» **What is required**
Tally the lines in the entries where the string "mature" appears, and write only the total.

◆ ◆ ◆ ◆ ◆ ◆ ◆

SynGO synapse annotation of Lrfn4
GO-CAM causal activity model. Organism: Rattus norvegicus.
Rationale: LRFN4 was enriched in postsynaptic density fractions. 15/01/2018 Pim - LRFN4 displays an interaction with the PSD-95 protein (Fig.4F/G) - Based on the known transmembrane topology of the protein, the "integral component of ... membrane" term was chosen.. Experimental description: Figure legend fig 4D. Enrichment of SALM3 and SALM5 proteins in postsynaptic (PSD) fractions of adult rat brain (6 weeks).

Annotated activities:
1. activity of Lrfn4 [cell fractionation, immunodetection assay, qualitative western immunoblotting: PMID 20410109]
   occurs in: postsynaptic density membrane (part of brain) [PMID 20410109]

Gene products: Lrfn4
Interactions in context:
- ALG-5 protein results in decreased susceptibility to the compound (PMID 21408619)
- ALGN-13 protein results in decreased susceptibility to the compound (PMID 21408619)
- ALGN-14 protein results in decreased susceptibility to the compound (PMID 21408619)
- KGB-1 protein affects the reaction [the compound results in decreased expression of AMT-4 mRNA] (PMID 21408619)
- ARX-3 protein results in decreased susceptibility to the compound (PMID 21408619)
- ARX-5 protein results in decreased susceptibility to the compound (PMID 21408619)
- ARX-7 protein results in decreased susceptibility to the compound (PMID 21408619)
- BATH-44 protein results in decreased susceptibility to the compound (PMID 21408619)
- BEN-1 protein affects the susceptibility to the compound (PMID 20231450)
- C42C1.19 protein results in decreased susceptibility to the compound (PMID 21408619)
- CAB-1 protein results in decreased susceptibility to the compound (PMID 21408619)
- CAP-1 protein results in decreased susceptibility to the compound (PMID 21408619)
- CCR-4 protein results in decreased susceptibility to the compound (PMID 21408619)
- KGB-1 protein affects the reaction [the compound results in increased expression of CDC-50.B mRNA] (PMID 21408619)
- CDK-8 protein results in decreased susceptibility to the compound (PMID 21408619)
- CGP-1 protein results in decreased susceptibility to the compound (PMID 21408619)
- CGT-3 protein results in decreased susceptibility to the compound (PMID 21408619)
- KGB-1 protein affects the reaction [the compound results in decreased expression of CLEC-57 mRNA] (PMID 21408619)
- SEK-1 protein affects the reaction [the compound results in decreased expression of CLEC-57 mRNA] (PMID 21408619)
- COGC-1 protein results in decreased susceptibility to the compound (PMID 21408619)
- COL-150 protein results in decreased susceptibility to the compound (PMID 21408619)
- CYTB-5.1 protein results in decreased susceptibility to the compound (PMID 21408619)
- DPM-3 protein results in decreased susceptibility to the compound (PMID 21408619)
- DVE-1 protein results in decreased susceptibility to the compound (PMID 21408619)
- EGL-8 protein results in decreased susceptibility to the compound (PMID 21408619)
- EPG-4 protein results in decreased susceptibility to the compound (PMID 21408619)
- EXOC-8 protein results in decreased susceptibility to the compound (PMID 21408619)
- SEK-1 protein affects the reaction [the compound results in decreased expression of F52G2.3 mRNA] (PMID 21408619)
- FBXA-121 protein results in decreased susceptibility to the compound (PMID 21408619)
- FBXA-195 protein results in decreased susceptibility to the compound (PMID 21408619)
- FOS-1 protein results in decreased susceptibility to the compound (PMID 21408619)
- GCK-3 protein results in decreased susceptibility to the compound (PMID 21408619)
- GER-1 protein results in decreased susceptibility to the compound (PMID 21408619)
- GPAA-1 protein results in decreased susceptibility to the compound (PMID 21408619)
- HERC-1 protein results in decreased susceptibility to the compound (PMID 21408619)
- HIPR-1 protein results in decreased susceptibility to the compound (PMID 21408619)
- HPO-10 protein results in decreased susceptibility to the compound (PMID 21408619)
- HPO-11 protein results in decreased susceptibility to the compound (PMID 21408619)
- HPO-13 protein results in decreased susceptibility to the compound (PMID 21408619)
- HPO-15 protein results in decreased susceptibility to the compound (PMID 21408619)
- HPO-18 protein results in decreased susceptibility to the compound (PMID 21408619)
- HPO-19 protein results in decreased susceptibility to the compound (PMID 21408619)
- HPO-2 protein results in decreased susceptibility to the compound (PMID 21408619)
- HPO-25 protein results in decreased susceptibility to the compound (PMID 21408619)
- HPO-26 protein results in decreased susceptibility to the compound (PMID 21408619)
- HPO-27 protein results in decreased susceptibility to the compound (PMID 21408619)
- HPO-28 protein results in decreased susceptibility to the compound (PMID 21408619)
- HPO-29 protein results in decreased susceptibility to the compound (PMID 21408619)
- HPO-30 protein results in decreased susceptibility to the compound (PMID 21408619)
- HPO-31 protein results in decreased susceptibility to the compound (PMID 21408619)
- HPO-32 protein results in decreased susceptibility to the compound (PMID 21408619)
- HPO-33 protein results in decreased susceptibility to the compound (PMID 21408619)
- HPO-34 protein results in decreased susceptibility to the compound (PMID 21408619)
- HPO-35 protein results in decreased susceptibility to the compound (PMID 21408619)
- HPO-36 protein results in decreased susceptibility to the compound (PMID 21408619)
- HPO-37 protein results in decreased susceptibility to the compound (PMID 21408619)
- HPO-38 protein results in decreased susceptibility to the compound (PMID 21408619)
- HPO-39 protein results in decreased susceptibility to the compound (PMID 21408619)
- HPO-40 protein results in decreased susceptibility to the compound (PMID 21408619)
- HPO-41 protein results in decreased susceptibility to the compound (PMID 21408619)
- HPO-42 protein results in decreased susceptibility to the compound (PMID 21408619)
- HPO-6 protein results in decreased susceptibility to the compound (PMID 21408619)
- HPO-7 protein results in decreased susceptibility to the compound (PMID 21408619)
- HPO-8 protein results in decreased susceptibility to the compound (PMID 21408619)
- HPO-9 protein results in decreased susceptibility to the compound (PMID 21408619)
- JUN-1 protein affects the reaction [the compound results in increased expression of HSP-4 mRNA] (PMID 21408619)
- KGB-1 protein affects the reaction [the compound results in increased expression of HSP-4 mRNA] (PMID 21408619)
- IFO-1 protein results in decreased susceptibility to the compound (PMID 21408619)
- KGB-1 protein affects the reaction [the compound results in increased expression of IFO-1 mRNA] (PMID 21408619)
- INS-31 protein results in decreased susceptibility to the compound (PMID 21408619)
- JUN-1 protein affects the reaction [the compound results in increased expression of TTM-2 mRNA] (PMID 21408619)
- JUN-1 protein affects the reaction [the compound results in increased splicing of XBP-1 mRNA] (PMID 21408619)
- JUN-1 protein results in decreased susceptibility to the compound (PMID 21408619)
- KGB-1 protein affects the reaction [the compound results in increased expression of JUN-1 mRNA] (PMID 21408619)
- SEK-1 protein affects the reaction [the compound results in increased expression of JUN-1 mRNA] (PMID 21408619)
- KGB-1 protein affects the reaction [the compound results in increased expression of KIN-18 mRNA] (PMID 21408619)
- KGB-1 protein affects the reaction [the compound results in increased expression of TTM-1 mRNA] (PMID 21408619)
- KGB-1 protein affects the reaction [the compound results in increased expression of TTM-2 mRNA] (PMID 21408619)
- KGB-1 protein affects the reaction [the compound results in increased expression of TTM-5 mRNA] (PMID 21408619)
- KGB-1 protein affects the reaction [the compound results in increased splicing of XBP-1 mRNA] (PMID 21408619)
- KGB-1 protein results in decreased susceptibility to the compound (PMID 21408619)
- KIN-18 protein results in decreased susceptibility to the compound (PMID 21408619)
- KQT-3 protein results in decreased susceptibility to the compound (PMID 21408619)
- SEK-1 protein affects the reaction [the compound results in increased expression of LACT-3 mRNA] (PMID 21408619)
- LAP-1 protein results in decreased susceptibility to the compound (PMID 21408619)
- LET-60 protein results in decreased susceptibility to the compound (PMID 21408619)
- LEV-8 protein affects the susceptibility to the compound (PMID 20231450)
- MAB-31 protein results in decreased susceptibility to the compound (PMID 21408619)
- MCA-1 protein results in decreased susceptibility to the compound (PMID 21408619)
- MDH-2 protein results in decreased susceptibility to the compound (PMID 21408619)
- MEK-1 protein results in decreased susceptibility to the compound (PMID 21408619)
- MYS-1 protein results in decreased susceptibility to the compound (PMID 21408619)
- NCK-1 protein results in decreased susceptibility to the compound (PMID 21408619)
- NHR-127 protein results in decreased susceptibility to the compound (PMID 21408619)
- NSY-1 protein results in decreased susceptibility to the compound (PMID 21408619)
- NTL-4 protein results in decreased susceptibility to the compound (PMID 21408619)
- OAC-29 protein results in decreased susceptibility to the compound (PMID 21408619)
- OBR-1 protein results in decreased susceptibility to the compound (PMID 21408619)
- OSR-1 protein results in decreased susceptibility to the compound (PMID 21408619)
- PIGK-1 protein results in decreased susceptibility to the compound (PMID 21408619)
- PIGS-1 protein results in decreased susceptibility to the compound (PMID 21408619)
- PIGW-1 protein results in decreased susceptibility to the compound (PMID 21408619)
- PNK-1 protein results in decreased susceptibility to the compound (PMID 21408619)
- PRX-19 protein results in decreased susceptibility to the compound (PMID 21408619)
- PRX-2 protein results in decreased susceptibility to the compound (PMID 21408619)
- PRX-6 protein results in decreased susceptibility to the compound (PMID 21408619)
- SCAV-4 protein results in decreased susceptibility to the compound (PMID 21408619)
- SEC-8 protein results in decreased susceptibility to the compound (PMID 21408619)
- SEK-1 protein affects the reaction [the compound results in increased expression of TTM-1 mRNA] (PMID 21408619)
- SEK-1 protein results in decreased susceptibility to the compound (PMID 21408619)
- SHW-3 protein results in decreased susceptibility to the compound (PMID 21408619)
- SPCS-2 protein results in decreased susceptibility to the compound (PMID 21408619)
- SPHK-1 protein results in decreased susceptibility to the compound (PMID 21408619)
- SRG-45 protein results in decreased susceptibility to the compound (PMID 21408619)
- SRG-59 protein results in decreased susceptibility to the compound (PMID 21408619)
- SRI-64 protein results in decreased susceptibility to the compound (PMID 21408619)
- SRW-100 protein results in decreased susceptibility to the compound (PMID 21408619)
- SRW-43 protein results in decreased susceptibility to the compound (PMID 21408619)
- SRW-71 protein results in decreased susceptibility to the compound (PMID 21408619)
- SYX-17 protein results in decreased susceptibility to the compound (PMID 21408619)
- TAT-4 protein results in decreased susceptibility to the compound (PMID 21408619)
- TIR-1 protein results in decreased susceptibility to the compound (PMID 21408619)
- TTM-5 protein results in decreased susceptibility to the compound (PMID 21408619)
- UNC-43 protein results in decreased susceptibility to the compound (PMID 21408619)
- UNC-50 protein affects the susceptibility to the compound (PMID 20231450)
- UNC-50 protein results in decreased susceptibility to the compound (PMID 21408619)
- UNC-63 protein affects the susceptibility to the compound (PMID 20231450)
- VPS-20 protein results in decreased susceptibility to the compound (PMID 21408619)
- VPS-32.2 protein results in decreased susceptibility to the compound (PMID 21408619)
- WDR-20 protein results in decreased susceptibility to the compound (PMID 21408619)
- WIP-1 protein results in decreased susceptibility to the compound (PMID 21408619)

◆ ◆ ◆ ◆ ◆ ◆ ◆

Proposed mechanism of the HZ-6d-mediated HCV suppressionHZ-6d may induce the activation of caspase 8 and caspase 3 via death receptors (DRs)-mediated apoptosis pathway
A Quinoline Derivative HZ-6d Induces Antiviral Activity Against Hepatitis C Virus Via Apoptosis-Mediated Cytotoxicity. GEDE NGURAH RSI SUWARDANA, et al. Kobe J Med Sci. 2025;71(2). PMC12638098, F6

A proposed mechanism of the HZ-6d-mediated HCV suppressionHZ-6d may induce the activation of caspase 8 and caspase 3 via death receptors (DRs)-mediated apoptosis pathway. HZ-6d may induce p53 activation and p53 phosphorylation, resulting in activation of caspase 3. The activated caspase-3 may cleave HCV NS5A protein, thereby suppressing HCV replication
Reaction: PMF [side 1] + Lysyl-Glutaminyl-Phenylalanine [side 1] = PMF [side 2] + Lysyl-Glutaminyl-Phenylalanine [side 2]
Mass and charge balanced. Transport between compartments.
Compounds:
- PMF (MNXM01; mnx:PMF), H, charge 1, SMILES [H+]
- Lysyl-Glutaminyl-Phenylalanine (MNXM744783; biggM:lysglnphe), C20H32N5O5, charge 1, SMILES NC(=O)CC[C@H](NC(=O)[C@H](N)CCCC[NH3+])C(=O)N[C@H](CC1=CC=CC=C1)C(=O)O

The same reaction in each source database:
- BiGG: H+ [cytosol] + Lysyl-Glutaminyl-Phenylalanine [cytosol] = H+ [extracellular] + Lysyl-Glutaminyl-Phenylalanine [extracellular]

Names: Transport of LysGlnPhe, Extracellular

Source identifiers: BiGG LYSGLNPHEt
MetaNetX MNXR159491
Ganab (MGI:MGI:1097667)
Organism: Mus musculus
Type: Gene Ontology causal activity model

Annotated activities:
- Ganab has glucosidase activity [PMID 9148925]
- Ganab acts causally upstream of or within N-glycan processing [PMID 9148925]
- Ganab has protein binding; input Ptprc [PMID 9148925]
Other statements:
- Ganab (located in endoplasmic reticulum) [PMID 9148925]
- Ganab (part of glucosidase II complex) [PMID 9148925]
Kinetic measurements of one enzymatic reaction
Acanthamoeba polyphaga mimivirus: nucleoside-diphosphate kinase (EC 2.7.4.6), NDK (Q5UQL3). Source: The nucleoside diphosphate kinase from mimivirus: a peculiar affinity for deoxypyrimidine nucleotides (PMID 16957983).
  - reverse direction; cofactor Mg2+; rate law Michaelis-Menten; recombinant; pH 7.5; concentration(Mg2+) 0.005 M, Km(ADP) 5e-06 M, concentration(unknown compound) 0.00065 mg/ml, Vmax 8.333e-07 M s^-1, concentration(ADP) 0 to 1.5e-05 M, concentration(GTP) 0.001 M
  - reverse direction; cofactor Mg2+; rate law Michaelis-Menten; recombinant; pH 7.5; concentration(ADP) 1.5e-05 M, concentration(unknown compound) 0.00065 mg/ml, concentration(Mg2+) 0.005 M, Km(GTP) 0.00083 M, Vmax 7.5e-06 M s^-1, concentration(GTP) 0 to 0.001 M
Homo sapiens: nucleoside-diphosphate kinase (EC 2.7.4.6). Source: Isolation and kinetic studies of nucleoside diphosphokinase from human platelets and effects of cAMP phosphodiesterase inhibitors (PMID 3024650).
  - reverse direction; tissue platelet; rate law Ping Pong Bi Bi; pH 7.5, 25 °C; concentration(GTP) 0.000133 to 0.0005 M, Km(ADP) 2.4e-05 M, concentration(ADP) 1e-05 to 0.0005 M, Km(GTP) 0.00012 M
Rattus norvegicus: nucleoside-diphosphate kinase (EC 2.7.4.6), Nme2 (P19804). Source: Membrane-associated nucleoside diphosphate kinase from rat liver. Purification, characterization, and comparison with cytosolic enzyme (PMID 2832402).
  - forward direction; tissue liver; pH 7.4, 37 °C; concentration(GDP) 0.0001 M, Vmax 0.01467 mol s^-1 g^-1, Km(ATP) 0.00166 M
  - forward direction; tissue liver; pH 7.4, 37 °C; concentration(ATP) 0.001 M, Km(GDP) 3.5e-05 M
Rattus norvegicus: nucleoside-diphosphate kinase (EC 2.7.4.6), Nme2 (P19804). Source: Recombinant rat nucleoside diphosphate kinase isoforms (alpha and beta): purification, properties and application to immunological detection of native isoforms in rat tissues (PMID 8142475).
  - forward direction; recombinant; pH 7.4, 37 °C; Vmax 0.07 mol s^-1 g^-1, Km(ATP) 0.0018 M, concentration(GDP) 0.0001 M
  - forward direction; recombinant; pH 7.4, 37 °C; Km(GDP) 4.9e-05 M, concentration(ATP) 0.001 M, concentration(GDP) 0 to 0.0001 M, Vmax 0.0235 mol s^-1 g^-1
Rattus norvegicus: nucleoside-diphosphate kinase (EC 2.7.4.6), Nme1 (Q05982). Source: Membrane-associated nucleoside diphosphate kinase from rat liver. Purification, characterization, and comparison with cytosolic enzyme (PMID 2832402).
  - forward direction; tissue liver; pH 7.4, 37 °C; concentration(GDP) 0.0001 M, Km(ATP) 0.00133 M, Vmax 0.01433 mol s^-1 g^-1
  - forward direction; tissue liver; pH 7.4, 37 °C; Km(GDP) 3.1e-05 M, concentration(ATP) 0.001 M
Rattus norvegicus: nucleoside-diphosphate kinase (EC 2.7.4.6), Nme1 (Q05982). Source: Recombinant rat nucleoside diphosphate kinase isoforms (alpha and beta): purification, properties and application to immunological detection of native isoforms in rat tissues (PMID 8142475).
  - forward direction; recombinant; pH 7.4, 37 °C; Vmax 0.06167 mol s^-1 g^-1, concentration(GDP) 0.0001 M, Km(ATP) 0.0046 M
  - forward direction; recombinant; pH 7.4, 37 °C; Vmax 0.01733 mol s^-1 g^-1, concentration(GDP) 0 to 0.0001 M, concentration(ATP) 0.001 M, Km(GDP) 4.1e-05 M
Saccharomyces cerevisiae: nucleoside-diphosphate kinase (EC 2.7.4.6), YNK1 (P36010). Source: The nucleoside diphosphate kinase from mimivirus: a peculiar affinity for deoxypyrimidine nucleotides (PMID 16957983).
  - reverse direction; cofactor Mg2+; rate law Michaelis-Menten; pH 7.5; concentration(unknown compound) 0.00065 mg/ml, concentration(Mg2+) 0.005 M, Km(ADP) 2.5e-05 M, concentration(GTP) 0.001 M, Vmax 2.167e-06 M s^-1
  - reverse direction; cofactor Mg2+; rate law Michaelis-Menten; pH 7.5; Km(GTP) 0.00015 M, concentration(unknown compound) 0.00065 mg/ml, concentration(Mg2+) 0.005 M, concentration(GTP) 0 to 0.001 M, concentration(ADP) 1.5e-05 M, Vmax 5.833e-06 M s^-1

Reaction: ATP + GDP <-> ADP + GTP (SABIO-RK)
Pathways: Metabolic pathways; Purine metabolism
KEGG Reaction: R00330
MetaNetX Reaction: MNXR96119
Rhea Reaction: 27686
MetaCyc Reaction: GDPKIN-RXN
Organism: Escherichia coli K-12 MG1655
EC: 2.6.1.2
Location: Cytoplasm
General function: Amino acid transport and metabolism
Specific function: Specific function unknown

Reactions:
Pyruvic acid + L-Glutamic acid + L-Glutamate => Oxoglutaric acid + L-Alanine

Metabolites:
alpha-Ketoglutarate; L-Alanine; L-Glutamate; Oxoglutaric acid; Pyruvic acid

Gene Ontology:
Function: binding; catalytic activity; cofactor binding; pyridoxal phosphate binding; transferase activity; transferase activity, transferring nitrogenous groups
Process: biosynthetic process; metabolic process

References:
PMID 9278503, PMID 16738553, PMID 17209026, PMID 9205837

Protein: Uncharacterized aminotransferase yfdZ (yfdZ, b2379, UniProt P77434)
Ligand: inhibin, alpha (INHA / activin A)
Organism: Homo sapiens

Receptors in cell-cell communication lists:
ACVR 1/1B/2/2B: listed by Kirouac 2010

◆ ◆ ◆ ◆ ◆ ◆ ◆

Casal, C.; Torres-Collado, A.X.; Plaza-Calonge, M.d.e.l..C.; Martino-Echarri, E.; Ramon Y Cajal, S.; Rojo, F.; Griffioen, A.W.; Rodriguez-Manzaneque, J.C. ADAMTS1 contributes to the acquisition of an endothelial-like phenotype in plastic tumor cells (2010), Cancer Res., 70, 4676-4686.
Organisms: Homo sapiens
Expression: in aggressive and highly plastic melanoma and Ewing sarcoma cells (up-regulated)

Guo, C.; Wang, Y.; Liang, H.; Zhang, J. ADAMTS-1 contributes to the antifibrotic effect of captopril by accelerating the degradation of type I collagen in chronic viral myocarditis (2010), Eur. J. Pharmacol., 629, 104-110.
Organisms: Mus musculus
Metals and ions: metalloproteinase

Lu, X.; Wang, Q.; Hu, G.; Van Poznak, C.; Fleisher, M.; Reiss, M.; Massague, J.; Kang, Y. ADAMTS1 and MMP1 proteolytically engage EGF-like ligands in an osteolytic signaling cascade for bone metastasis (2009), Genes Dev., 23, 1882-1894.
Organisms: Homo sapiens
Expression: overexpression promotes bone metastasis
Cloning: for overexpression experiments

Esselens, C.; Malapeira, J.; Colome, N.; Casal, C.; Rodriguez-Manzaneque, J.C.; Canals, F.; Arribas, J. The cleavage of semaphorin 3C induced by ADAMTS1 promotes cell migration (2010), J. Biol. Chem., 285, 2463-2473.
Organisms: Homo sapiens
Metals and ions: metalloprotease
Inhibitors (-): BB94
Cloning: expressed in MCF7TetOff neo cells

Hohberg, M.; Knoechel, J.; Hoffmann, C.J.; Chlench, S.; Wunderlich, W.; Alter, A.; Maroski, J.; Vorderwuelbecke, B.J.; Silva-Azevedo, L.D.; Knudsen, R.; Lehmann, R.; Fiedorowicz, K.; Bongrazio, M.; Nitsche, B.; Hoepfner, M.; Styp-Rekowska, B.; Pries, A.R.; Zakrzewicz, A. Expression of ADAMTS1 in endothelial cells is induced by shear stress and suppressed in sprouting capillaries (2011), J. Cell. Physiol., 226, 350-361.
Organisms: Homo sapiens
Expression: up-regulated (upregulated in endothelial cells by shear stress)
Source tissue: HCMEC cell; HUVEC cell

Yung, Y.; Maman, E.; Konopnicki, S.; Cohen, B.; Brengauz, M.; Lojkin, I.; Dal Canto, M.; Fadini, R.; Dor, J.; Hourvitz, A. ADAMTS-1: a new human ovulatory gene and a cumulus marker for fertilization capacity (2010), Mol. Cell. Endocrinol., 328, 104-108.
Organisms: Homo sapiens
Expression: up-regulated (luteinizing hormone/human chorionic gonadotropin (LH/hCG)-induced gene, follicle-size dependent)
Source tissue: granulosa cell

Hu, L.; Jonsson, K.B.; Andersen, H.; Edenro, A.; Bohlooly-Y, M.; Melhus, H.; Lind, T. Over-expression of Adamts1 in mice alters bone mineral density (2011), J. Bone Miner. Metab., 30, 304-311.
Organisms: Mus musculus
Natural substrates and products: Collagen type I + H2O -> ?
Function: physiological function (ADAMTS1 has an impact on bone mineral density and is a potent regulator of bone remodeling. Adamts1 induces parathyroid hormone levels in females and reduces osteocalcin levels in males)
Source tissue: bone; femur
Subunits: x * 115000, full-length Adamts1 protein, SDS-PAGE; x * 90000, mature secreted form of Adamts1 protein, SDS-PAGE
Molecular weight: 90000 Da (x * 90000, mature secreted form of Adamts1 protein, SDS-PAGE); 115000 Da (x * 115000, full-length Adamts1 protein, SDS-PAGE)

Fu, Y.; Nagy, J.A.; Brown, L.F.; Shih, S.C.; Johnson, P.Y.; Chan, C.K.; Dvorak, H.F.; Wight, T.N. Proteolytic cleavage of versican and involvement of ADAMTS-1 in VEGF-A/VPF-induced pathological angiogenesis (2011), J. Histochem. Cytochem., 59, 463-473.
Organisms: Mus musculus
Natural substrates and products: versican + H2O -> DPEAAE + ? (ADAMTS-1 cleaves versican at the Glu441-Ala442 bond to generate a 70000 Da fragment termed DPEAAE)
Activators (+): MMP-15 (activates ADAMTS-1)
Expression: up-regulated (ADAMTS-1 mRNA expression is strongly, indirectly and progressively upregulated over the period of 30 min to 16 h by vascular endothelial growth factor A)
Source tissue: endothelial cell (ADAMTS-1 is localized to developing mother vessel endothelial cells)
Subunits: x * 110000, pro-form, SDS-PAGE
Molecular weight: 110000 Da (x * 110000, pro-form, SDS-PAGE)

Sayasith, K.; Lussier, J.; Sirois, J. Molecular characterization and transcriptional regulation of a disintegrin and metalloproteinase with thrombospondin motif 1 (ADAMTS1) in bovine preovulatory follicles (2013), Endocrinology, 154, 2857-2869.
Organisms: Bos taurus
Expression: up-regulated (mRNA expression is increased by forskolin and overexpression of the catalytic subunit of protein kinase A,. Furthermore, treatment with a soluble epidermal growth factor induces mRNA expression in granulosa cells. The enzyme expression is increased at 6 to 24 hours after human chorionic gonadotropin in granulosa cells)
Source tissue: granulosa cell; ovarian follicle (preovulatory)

◆ ◆ ◆ ◆ ◆ ◆ ◆

» **Answer for this exercise**
2